▶ Task
What follows are records. Restate all of them word for word.

Items from a dataset:

[Start of section]

HPO Gene-Disease Associations
Organism: Homo sapiens
Source: Harmonizome
Phenotype-causing gene mutations of human phenotypes from disease knowledgebases

SF3B4, WNT3 (gastroschisis; OMIM mapping confirmed by DO. [SN]. (Human Disease Ontology, DOID_11044))
GDF5, IHH, NOG, PCNT, PTDSS1, TFAP2B (synostosis involving digits)
NF1 (plexiform neurofibroma)
FBLN1, FGF9, SALL1 (synostosis involving metatarsal bones)
SDHA, SDHAF1 (progressive leukoencephalopathy; Leukoencephalopathy that gets more severe with time. (Human Phenotype Ontology, HP_0006980))
INVS, WDR19 (chronic tubulointerstitial nephritis; Chronic inflammation of the kidney affecting the interstitium of the kidneys surrounding the tubules. (Human Phenotype Ontology, HP_0004743))
FLNA (anteriorly placed odontoid process; Anterior mislocalization of the dens of the axis. (Human Phenotype Ontology, HP_0004608))
CHRNG (absence of labia majora)
MYO5A, RAB27A (accumulation of melanosomes in melanocytes)
HTRA1, SPAST, TBX6 (low back pain; An unpleasant sensation characterized by physical discomfort (such as pricking, throbbing, or aching) localized to the lower back. (Human Phenotype Ontology, HP_0003419))
ADAMTS2 (gingival hyperkeratosis; Hyperkeratosis of the gingiva. (Human Phenotype Ontology, HP_0000222))
CCN6 (enlarged metacarpophalangeal joints)
APOB, CYP27A1, EPHX2, LDLR, LPL, TTPA (cyst of the eyelid)
SUMF1 (rapid neurologic deterioration)
FRAS1, FREM2, GRIP1 (cryptophthalmos; Cryptophthalmos is a condition of total absence of eyelids and the skin of forehead is continuous with that of cheek, in which the eyeball is completely concealed by the skin, which is stretched over the orbital cavity. (Human Phenotype Ontology, HP_0001126))
COL10A1 (osteosclerosis of ribs; Osteosclerosis of ribs (increased density related to increased bone mass). (Human Phenotype Ontology, HP_0006634))
CYP27A1, LMNB1, NOTCH3, SOD1 (pseudobulbar paralysis)
ACP5, AIRE, NBN, NLRP1, PLCG2, SLX4 (vitiligo; A disorder consisting of areas of macular depigmentation, commonly on extensor aspects of extremities, on the face or neck, and in skin folds. Age of onset is often in young adulthood and the condition tends to progress gradually with lesions enlarging and extending until a quiescent state is reached. (Experimental Factor Ontology, EFO_0004208))
SMARCA2 (unilateral narrow palpebral fissure; A fixed reduction in the vertical distance between the upper and lower eyelids with short palpebral fissures on one side only. (Human Phenotype Ontology, HP_0007946))
RAB28 (foveal hyperpigmentation; Increased amount of pigmentation in the fovea centralis. (Human Phenotype Ontology, HP_0008001))
ATP2A2, PTCH1, PTCH2, SUFU (palmar pits)
WNT7A (anteriorly displaced genitalia)
GNPTAB (abnormality of the humeral heads)
HOXD13 (patent urachus; Persistence of the urachal canal resulting in a canal between the bladder and the umbilicus. (Human Phenotype Ontology, HP_0010479))
RFX6 (abnormality of the jejunum; An abnormality of the jejunum, i.e., of the middle section of the small intestine. (Human Phenotype Ontology, HP_0005265))
RNF170 (gait instability, worse in the dark)
EZH2, FLT4, PTEN, SOX18 (hydrocele testis)
COL2A1 (delayed calcaneal ossification; Delayed maturation and calcification of the calcaneus. (Human Phenotype Ontology, HP_0008142))
PAH (maternal hyperphenylalaninemia; A medical history of exposure during the fetal period to hyperphenylalaninemia because the mother had phenylketonuria with inadequate control during pregnancy. (Human Phenotype Ontology, HP_0100610))
CREB1 (histiocytoma; A neoplasm consisting of histiocytes. Forms include BENIGN FIBROUS HISTIOCYTOMA; and MALIGNANT FIBROUS HISTIOCYTOMA (MeSH) (Experimental Factor Ontology, EFO_0005561))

[End of section]

▶ Answer space
HPO Gene-Disease Associations
Organism: Homo sapiens
Source: Harmonizome
Phenotype-causing gene mutations of human phenotypes from disease knowledgebases

SF3B4, WNT3 (gastroschisis; OMIM mapping confirmed by DO. [SN]. (Human Disease Ontology, DOID_11044))
GDF5, IHH, NOG, PCNT, PTDSS1, TFAP2B (synostosis involving digits)
NF1 (plexiform neurofibroma)
FBLN1, FGF9, SALL1 (synostosis involving metatarsal bones)
SDHA, SDHAF1 (progressive leukoencephalopathy; Leukoencephalopathy that gets more severe with time. (Human Phenotype Ontology, HP_0006980))
INVS, WDR19 (chronic tubulointerstitial nephritis; Chronic inflammation of the kidney affecting the interstitium of the kidneys surrounding the tubules. (Human Phenotype Ontology, HP_0004743))
FLNA (anteriorly placed odontoid process; Anterior mislocalization of the dens of the axis. (Human Phenotype Ontology, HP_0004608))
CHRNG (absence of labia majora)
MYO5A, RAB27A (accumulation of melanosomes in melanocytes)
HTRA1, SPAST, TBX6 (low back pain; An unpleasant sensation characterized by physical discomfort (such as pricking, throbbing, or aching) localized to the lower back. (Human Phenotype Ontology, HP_0003419))
ADAMTS2 (gingival hyperkeratosis; Hyperkeratosis of the gingiva. (Human Phenotype Ontology, HP_0000222))
CCN6 (enlarged metacarpophalangeal joints)
APOB, CYP27A1, EPHX2, LDLR, LPL, TTPA (cyst of the eyelid)
SUMF1 (rapid neurologic deterioration)
FRAS1, FREM2, GRIP1 (cryptophthalmos; Cryptophthalmos is a condition of total absence of eyelids and the skin of forehead is continuous with that of cheek, in which the eyeball is completely concealed by the skin, which is stretched over the orbital cavity. (Human Phenotype Ontology, HP_0001126))
COL10A1 (osteosclerosis of ribs; Osteosclerosis of ribs (increased density related to increased bone mass). (Human Phenotype Ontology, HP_0006634))
CYP27A1, LMNB1, NOTCH3, SOD1 (pseudobulbar paralysis)
ACP5, AIRE, NBN, NLRP1, PLCG2, SLX4 (vitiligo; A disorder consisting of areas of macular depigmentation, commonly on extensor aspects of extremities, on the face or neck, and in skin folds. Age of onset is often in young adulthood and the condition tends to progress gradually with lesions enlarging and extending until a quiescent state is reached. (Experimental Factor Ontology, EFO_0004208))
SMARCA2 (unilateral narrow palpebral fissure; A fixed reduction in the vertical distance between the upper and lower eyelids with short palpebral fissures on one side only. (Human Phenotype Ontology, HP_0007946))
RAB28 (foveal hyperpigmentation; Increased amount of pigmentation in the fovea centralis. (Human Phenotype Ontology, HP_0008001))
ATP2A2, PTCH1, PTCH2, SUFU (palmar pits)
WNT7A (anteriorly displaced genitalia)
GNPTAB (abnormality of the humeral heads)
HOXD13 (patent urachus; Persistence of the urachal canal resulting in a canal between the bladder and the umbilicus. (Human Phenotype Ontology, HP_0010479))
RFX6 (abnormality of the jejunum; An abnormality of the jejunum, i.e., of the middle section of the small intestine. (Human Phenotype Ontology, HP_0005265))
RNF170 (gait instability, worse in the dark)
EZH2, FLT4, PTEN, SOX18 (hydrocele testis)
COL2A1 (delayed calcaneal ossification; Delayed maturation and calcification of the calcaneus. (Human Phenotype Ontology, HP_0008142))
PAH (maternal hyperphenylalaninemia; A medical history of exposure during the fetal period to hyperphenylalaninemia because the mother had phenylketonuria with inadequate control during pregnancy. (Human Phenotype Ontology, HP_0100610))
CREB1 (histiocytoma; A neoplasm consisting of histiocytes. Forms include BENIGN FIBROUS HISTIOCYTOMA; and MALIGNANT FIBROUS HISTIOCYTOMA (MeSH) (Experimental Factor Ontology, EFO_0005561))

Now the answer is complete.